In una rara dichiarazione pubblica, il BRN rigettò il “piano di pace” dei militari chiedendo che ogni processo di pace includa la partecipazione di terze parti della comunità internazionali, in qualità di “testimoni ed osservatori” e che a condurre i colloqui debba essere un mediatore “imparziale”.
Il primo ministro Prayuth e il capo negoziatore Aksara Kerdphol scartarono la dichiarazione del BRN:
“Non prestiamo molta attenzione a quella dichiarazione. Ed insistiamo nel continuare i colloqui di pace e crediamo che questo sia un formato abbastanza buono. La Malesia fa solo da facilitatore dei colloqui, non è mediatore. E non c’è bisogno di un osservatore internazionale nei colloqui. Non si presta molta attenzione agli annunci di questi separatisti. La separazione è impossibile. Chi mai sarebbe d’accordo con l’idea della separazione? Nessuno nell’area di frontiera meridionale.”
Il governo thai continua a negare che l’insorgenza abbia delle motivazioni legittime. Il generale Piyawat Nakwanich della quarta regione militare affermò che “gli interessi economici erano le ragioni dell’attacco al BigC, non il separatismo. Altri comandanti militari continuano a patrocinare la linea senza fondamento che l’insorgenza sia una questione legata al traffico di droga. Il governo thai nega alla gente di Pattani la loro identità e non riescono proprio a immaginare perché i Malay di Pattani continuino a resistere alla assimilazione.

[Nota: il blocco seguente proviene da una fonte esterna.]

- [pirinixic acid binds to and results in increased activity of PPARA protein] which results in decreased expression of ARL3 mRNA (PMID 19710929)
- [pirinixic acid binds to and results in increased activity of PPARA protein] which results in increased expression of ARL5B mRNA (PMID 19710929)
- [pirinixic acid binds to and results in increased activity of PPARA protein] which results in decreased expression of ARMC3 mRNA (PMID 19710929)
- [pirinixic acid binds to and results in increased activity of PPARA protein] which results in increased expression of ARMC6 mRNA (PMID 19710929)
- [pirinixic acid binds to and results in increased activity of PPARA protein] which results in decreased expression of ARMC9 mRNA (PMID 19710929)
- [pirinixic acid binds to and results in increased activity of PPARA protein] which results in increased expression of ARMCX2 mRNA (PMID 19710929)
- [pirinixic acid binds to and results in increased activity of PPARA protein] which results in decreased expression of ARPC4 mRNA (PMID 19710929)
- [pirinixic acid binds to and results in increased activity of PPARA protein] which results in increased expression of ARPP21 mRNA (PMID 19710929)
- [pirinixic acid binds to and results in increased activity of PPARA protein] which results in increased expression of ARRDC4 mRNA (PMID 19710929)
- [pirinixic acid binds to and results in increased activity of PPARA protein] which results in decreased expression of ART4 mRNA (PMID 19710929)
- [pirinixic acid binds to and results in increased activity of PPARA protein] which results in increased expression of ARV1 mRNA (PMID 19710929)
- [pirinixic acid binds to and results in increased activity of PPARA protein] which results in decreased expression of ASB9 mRNA (PMID 19710929)
- [pirinixic acid binds to and results in increased activity of PPARA protein] which results in decreased expression of ASCL1 mRNA (PMID 19710929)
- [pirinixic acid binds to and results in increased activity of PPARA protein] which results in increased expression of ASGR1 mRNA (PMID 19710929)
- [pirinixic acid binds to and results in increased activity of PPARA protein] which results in decreased expression of ASIC4 mRNA (PMID 19710929)
- [pirinixic acid binds to and results in increased activity of PPARA protein] which results in decreased expression of ASL mRNA (PMID 19710929)
- [pirinixic acid binds to and results in increased activity of PPARA protein] which results in increased expression of ASPA mRNA (PMID 19710929)
- [pirinixic acid binds to and results in increased activity of PPARA protein] which results in increased expression of ASPH mRNA (PMID 19710929)
- [pirinixic acid binds to and results in increased activity of PPARA protein] which results in increased expression of ASZ1 mRNA (PMID 19710929)
- [pirinixic acid binds to and results in increased activity of PPARA protein] which results in decreased expression of ATAD2 mRNA (PMID 19710929)
- [pirinixic acid binds to and results in increased activity of PPARA protein] which results in increased expression of ATF7IP2 mRNA (PMID 19710929)
- [pirinixic acid binds to and results in increased activity of PPARA protein] which results in decreased expression of ATP1A1 mRNA (PMID 19710929)
- [pirinixic acid binds to and results in increased activity of PPARA protein] which results in decreased expression of ATP1B2 mRNA (PMID 19710929)
- [pirinixic acid binds to and results in increased activity of PPARA protein] which results in decreased expression of ATP1B4 mRNA (PMID 19710929)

MARA Patani continua gli incontri col governo, ma ha poco da mostrare. Le parti provano a cercare un accordo sulla creazione di “zone di sicurezza” in ognuna delle tre province e sono vicine a trovare i distretti in ogni provincia. MARA cerca di rafforzare la propria posizione rispetto al governo condannando la violenza offrendo una via per portare avanti i colloqui di pace.
Il governo rifiuta di usare programmi di amnistia o di affiliazione che furono così usati in modo efficace negli anni 80 e 90. Il suo programma “Portateli a Casa” deve essere visto scetticamente. Il governo afferma che il programma abbia riguardato 4448 ex militanti, ma tuttavia non ci sono stime credibili che l’insorgenza sia così grande. Il governo thai costringe chiaramente uomini che rientrano demograficamente a partecipare. Ha avuto scarso effetto sul livello di violenza ed il governo considera di porre fine al programma a causa di recidive.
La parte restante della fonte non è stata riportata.